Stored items
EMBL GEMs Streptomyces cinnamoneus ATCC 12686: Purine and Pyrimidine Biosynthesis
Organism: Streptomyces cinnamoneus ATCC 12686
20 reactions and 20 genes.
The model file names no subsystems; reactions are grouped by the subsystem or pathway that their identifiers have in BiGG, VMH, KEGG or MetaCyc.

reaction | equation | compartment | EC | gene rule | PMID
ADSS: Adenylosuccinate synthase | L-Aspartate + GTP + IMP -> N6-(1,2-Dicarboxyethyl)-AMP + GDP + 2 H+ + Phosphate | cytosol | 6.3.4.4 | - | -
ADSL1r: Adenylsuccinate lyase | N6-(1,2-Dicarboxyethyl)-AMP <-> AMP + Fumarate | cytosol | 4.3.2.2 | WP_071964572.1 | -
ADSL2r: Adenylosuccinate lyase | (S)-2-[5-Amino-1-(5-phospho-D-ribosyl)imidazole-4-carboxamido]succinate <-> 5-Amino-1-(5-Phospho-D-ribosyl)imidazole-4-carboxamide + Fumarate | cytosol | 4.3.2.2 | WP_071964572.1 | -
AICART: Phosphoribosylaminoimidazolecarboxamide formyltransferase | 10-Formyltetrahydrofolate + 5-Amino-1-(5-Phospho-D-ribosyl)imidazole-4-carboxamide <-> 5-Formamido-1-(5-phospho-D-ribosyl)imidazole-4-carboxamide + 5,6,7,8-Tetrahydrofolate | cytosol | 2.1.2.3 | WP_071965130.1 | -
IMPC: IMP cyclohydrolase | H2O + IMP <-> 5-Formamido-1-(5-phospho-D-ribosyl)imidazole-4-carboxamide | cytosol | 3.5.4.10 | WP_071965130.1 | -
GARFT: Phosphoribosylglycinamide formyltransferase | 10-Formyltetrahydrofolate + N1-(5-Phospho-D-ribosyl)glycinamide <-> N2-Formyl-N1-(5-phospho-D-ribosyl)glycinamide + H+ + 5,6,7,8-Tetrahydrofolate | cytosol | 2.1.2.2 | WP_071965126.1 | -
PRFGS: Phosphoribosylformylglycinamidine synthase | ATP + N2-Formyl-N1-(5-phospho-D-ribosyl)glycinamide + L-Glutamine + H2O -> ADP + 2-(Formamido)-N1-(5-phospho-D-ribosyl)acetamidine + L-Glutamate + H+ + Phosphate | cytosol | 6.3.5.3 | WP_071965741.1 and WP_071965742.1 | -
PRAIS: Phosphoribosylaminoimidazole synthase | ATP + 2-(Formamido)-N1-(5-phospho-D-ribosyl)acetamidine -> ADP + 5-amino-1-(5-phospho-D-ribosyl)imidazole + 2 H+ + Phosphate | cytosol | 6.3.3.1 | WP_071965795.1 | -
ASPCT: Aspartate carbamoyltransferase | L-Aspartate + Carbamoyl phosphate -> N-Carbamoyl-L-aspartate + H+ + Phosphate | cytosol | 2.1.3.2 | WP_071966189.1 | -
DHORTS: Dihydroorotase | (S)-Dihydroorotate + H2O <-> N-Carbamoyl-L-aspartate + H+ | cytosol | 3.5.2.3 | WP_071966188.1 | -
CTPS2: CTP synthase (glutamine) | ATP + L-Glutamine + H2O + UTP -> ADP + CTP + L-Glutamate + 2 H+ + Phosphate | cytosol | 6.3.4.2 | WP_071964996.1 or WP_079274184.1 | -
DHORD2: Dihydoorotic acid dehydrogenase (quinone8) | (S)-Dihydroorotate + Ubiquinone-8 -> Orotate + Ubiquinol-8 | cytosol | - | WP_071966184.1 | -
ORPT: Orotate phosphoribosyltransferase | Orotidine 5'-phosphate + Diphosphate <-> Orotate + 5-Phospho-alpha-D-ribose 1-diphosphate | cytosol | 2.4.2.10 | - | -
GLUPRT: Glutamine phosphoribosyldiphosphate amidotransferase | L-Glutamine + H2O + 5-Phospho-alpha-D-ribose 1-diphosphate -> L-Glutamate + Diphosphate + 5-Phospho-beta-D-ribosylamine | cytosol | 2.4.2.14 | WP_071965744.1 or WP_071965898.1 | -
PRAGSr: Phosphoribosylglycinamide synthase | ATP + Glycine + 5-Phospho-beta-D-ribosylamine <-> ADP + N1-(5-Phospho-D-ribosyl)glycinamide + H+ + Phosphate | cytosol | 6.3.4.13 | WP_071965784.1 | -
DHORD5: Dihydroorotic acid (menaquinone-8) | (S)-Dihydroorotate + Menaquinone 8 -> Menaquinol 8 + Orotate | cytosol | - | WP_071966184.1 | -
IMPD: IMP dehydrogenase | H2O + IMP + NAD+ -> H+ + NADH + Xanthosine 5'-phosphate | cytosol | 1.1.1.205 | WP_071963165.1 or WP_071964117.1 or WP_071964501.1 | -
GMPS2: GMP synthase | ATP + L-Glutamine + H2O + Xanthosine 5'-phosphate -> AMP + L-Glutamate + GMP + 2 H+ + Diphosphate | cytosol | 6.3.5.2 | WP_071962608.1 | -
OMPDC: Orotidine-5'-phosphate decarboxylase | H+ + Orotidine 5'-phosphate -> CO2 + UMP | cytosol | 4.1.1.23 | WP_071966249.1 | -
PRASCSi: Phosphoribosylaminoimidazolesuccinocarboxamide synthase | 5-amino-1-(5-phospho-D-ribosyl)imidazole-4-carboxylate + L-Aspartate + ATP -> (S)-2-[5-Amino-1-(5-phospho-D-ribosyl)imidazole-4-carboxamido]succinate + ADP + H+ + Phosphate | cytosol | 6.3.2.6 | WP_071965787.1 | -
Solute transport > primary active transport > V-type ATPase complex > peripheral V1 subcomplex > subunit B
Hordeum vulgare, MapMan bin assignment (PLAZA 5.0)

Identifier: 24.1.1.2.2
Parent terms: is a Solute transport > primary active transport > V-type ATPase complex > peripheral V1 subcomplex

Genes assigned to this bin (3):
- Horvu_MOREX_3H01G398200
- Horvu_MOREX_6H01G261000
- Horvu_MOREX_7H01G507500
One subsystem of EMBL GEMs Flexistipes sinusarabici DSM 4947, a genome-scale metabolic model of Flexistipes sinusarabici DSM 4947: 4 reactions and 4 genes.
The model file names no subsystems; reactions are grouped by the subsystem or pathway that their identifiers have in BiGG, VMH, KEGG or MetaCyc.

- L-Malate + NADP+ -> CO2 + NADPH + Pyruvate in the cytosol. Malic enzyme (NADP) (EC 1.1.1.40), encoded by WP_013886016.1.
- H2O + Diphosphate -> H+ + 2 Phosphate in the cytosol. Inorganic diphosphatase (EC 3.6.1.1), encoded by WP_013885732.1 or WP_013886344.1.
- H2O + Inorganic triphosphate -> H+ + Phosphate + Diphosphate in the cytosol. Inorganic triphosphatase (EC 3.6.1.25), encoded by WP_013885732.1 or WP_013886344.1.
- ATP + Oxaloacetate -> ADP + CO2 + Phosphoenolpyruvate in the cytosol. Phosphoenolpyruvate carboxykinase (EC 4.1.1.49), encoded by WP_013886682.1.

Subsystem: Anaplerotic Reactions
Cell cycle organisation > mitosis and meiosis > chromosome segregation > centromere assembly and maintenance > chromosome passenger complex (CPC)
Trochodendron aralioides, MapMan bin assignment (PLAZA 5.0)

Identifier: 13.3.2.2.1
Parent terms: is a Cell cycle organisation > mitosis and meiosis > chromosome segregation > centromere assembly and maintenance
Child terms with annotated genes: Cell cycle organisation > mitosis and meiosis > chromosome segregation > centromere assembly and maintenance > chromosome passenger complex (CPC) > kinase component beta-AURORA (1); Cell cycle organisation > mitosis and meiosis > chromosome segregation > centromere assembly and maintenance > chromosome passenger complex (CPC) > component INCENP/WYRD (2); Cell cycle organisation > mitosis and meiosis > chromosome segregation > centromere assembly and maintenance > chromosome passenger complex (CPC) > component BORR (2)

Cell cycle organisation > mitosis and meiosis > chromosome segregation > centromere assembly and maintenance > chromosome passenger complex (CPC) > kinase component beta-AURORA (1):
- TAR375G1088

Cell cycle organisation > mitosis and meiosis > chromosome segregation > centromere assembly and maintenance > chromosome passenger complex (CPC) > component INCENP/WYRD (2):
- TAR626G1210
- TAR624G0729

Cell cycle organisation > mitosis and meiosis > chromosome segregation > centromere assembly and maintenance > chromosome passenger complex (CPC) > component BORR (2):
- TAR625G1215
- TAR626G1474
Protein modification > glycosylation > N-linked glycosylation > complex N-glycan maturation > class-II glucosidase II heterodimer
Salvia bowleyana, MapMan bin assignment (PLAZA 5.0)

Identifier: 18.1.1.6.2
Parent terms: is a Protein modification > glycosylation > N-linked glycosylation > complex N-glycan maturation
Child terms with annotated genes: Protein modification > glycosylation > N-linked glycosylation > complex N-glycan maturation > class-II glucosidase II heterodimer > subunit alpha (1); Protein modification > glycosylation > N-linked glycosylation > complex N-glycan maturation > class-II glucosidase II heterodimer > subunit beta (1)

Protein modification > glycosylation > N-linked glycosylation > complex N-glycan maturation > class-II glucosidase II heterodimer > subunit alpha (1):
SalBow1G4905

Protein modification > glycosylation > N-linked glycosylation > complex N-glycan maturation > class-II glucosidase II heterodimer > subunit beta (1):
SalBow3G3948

**PROBLEM TO WORK ON:** Above are the entries. Quote exactly the lines from the one bearing "ADSS: Adenylosuccinate synthase" through the one bearing "PRFGS: Phosphoribosylformylglycinamidine synthase".

**WRITTEN RESPONSE:**
ADSS: Adenylosuccinate synthase | L-Aspartate + GTP + IMP -> N6-(1,2-Dicarboxyethyl)-AMP + GDP + 2 H+ + Phosphate | cytosol | 6.3.4.4 | - | -
ADSL1r: Adenylsuccinate lyase | N6-(1,2-Dicarboxyethyl)-AMP <-> AMP + Fumarate | cytosol | 4.3.2.2 | WP_071964572.1 | -
ADSL2r: Adenylosuccinate lyase | (S)-2-[5-Amino-1-(5-phospho-D-ribosyl)imidazole-4-carboxamido]succinate <-> 5-Amino-1-(5-Phospho-D-ribosyl)imidazole-4-carboxamide + Fumarate | cytosol | 4.3.2.2 | WP_071964572.1 | -
AICART: Phosphoribosylaminoimidazolecarboxamide formyltransferase | 10-Formyltetrahydrofolate + 5-Amino-1-(5-Phospho-D-ribosyl)imidazole-4-carboxamide <-> 5-Formamido-1-(5-phospho-D-ribosyl)imidazole-4-carboxamide + 5,6,7,8-Tetrahydrofolate | cytosol | 2.1.2.3 | WP_071965130.1 | -
IMPC: IMP cyclohydrolase | H2O + IMP <-> 5-Formamido-1-(5-phospho-D-ribosyl)imidazole-4-carboxamide | cytosol | 3.5.4.10 | WP_071965130.1 | -
GARFT: Phosphoribosylglycinamide formyltransferase | 10-Formyltetrahydrofolate + N1-(5-Phospho-D-ribosyl)glycinamide <-> N2-Formyl-N1-(5-phospho-D-ribosyl)glycinamide + H+ + 5,6,7,8-Tetrahydrofolate | cytosol | 2.1.2.2 | WP_071965126.1 | -
PRFGS: Phosphoribosylformylglycinamidine synthase | ATP + N2-Formyl-N1-(5-phospho-D-ribosyl)glycinamide + L-Glutamine + H2O -> ADP + 2-(Formamido)-N1-(5-phospho-D-ribosyl)acetamidine + L-Glutamate + H+ + Phosphate | cytosol | 6.3.5.3 | WP_071965741.1 and WP_071965742.1 | -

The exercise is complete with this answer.